Data supplied:

───

Gene set: CRCGN012_HEPG2_24H:D21
Species: Homo sapiens
Database: Harmonizome dataset Carcinogenome Chemical Perturbation Carcinogenicity Signatures
Description: g-butyrolactone 9.8 um perturbation at 24 h in HEPG2 (Carcinogenome)
Set type: small molecule perturbation
Association: gene-small molecule perturbation associations by differential expression of gene following small molecule perturbation
Measurement: gene expression by L1000 assay

Increased expression (34):
- P4HTM (prolyl 4-hydroxylase, transmembrane)
- MOK (MOK protein kinase)
- NUDT9 (nudix hydrolase 9)
- INPP4B (inositol polyphosphate-4-phosphatase type II B)
- CSK (C-terminal Src kinase)
- CHMP6 (charged multivesicular body protein 6)
- PHKG2 (phosphorylase kinase catalytic subunit gamma 2)
- PRR15L (proline rich 15 like)
- ATP11B (ATPase phospholipid transporting 11B (putative))
- RPP38 (ribonuclease P/MRP subunit p38)
- MINDY1 (MINDY lysine 48 deubiquitinase 1)
- NOTCH1 (notch receptor 1)
- SNAP25 (synaptosome associated protein 25)
- CBR3 (carbonyl reductase 3)
- CDPF1 (cysteine rich DPF motif domain containing 1)
- EPN2 (epsin 2)
- PPARG (peroxisome proliferator activated receptor gamma)
- TAC4 (tachykinin precursor 4)
- E2F2 (E2F transcription factor 2)
- PNKP (polynucleotide kinase 3'-phosphatase)
- MICALL1 (MICAL like 1)
- NR1H2 (nuclear receptor subfamily 1 group H member 2)
- PRKCH (protein kinase C eta)
- ABCC5 (ATP binding cassette subfamily C member 5)
- NFATC4 (nuclear factor of activated T cells 4)
- PIP4K2B (phosphatidylinositol-5-phosphate 4-kinase type 2 beta)
- POLE2 (DNA polymerase epsilon 2, accessory subunit)
- PCDHB11 (protocadherin beta 11)
- POLR2F (RNA polymerase II, I and III subunit F)
- FZD7 (frizzled class receptor 7)
- MTERF3 (mitochondrial transcription termination factor 3)
- STIMATE (STIM activating enhancer)
- MLLT11 (MLLT11 transcription factor 7 cofactor)
- TIAM1 (TIAM Rac1 associated GEF 1)

Decreased expression (34):
ZNF586, PCNA, PPP2R3C, PLK1, TUBB6, SLC25A13, DSG2, STX4, SLC7A5, IARS2, DNAJA3, ITFG1, SLC35F2, MAPK13, LAP3, NGRN, RFC2, GNAS, PRPF4, NISCH, ERC2, LRPAP1, CASP3, RGS2, ZW10,
OXA1L, NCK1, TXNRD1, ERBB2, EGF, PSMD7, ITGA1, CD58, DYSF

───

About this exercise: Look above for the line containing "- PRR15L (proline rich 15 like)". Output from there through the line containing "- TIAM1 (TIAM Rac1 associated GEF 1)", exactly and inclusively.

Finished task:
- PRR15L (proline rich 15 like)
- ATP11B (ATPase phospholipid transporting 11B (putative))
- RPP38 (ribonuclease P/MRP subunit p38)
- MINDY1 (MINDY lysine 48 deubiquitinase 1)
- NOTCH1 (notch receptor 1)
- SNAP25 (synaptosome associated protein 25)
- CBR3 (carbonyl reductase 3)
- CDPF1 (cysteine rich DPF motif domain containing 1)
- EPN2 (epsin 2)
- PPARG (peroxisome proliferator activated receptor gamma)
- TAC4 (tachykinin precursor 4)
- E2F2 (E2F transcription factor 2)
- PNKP (polynucleotide kinase 3'-phosphatase)
- MICALL1 (MICAL like 1)
- NR1H2 (nuclear receptor subfamily 1 group H member 2)
- PRKCH (protein kinase C eta)
- ABCC5 (ATP binding cassette subfamily C member 5)
- NFATC4 (nuclear factor of activated T cells 4)
- PIP4K2B (phosphatidylinositol-5-phosphate 4-kinase type 2 beta)
- POLE2 (DNA polymerase epsilon 2, accessory subunit)
- PCDHB11 (protocadherin beta 11)
- POLR2F (RNA polymerase II, I and III subunit F)
- FZD7 (frizzled class receptor 7)
- MTERF3 (mitochondrial transcription termination factor 3)
- STIMATE (STIM activating enhancer)
- MLLT11 (MLLT11 transcription factor 7 cofactor)
- TIAM1 (TIAM Rac1 associated GEF 1)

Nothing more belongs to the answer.